Prompt:
Copy out once more, exactly, the line with "Step 2: 3-[(1-Carboxyvinyl)oxy]benzoate" and all the lines after it, up to the last line of the data.

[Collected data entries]
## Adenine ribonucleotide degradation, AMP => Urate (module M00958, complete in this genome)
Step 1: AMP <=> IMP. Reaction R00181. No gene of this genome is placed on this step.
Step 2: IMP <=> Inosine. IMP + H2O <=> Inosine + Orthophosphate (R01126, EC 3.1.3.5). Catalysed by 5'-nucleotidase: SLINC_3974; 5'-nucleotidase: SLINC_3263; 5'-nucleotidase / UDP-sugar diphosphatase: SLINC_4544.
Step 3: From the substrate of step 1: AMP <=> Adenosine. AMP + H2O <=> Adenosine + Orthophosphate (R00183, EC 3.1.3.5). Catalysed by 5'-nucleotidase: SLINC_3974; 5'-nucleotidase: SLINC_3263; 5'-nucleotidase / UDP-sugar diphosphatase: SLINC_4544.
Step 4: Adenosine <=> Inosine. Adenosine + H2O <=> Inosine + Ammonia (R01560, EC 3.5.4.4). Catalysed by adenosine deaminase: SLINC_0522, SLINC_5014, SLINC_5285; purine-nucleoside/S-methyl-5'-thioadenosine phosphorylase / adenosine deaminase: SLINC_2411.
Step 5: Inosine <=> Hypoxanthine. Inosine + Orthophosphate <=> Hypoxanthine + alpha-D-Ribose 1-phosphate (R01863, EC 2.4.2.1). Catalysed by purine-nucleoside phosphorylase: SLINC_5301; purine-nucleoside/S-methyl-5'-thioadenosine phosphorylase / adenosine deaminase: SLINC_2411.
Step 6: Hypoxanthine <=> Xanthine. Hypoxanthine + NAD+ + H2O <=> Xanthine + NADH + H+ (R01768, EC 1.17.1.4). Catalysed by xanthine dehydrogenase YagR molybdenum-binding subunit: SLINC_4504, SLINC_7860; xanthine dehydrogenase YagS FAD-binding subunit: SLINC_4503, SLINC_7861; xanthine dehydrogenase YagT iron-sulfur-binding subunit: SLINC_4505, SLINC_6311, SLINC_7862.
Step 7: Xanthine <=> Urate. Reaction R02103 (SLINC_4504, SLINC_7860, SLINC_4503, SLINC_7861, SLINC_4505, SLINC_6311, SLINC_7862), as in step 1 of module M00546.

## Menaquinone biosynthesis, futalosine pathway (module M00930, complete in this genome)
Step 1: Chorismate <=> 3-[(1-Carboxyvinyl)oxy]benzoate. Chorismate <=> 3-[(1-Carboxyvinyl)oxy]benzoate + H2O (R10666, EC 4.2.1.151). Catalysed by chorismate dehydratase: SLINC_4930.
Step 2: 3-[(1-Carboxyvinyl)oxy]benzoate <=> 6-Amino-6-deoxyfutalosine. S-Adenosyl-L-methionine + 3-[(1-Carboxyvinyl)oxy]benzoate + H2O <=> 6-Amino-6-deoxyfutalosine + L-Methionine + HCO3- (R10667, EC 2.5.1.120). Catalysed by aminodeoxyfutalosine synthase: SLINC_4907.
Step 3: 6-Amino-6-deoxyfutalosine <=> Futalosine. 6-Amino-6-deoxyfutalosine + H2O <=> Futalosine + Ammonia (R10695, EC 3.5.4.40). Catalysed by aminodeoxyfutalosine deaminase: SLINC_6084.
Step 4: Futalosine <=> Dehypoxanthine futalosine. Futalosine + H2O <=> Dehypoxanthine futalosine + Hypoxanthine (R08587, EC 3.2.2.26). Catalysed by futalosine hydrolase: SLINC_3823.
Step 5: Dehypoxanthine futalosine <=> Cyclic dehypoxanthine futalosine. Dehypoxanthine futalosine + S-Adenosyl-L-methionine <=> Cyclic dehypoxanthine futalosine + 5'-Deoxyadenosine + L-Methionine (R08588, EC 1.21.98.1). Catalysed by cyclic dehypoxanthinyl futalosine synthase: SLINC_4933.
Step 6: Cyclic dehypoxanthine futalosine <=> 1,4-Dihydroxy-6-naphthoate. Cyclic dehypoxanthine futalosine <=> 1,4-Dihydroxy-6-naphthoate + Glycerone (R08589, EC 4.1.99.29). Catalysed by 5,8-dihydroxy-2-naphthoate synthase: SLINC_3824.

Task response:
Step 2: 3-[(1-Carboxyvinyl)oxy]benzoate <=> 6-Amino-6-deoxyfutalosine. S-Adenosyl-L-methionine + 3-[(1-Carboxyvinyl)oxy]benzoate + H2O <=> 6-Amino-6-deoxyfutalosine + L-Methionine + HCO3- (R10667, EC 2.5.1.120). Catalysed by aminodeoxyfutalosine synthase: SLINC_4907.
Step 3: 6-Amino-6-deoxyfutalosine <=> Futalosine. 6-Amino-6-deoxyfutalosine + H2O <=> Futalosine + Ammonia (R10695, EC 3.5.4.40). Catalysed by aminodeoxyfutalosine deaminase: SLINC_6084.
Step 4: Futalosine <=> Dehypoxanthine futalosine. Futalosine + H2O <=> Dehypoxanthine futalosine + Hypoxanthine (R08587, EC 3.2.2.26). Catalysed by futalosine hydrolase: SLINC_3823.
Step 5: Dehypoxanthine futalosine <=> Cyclic dehypoxanthine futalosine. Dehypoxanthine futalosine + S-Adenosyl-L-methionine <=> Cyclic dehypoxanthine futalosine + 5'-Deoxyadenosine + L-Methionine (R08588, EC 1.21.98.1). Catalysed by cyclic dehypoxanthinyl futalosine synthase: SLINC_4933.
Step 6: Cyclic dehypoxanthine futalosine <=> 1,4-Dihydroxy-6-naphthoate. Cyclic dehypoxanthine futalosine <=> 1,4-Dihydroxy-6-naphthoate + Glycerone (R08589, EC 4.1.99.29). Catalysed by 5,8-dihydroxy-2-naphthoate synthase: SLINC_3824.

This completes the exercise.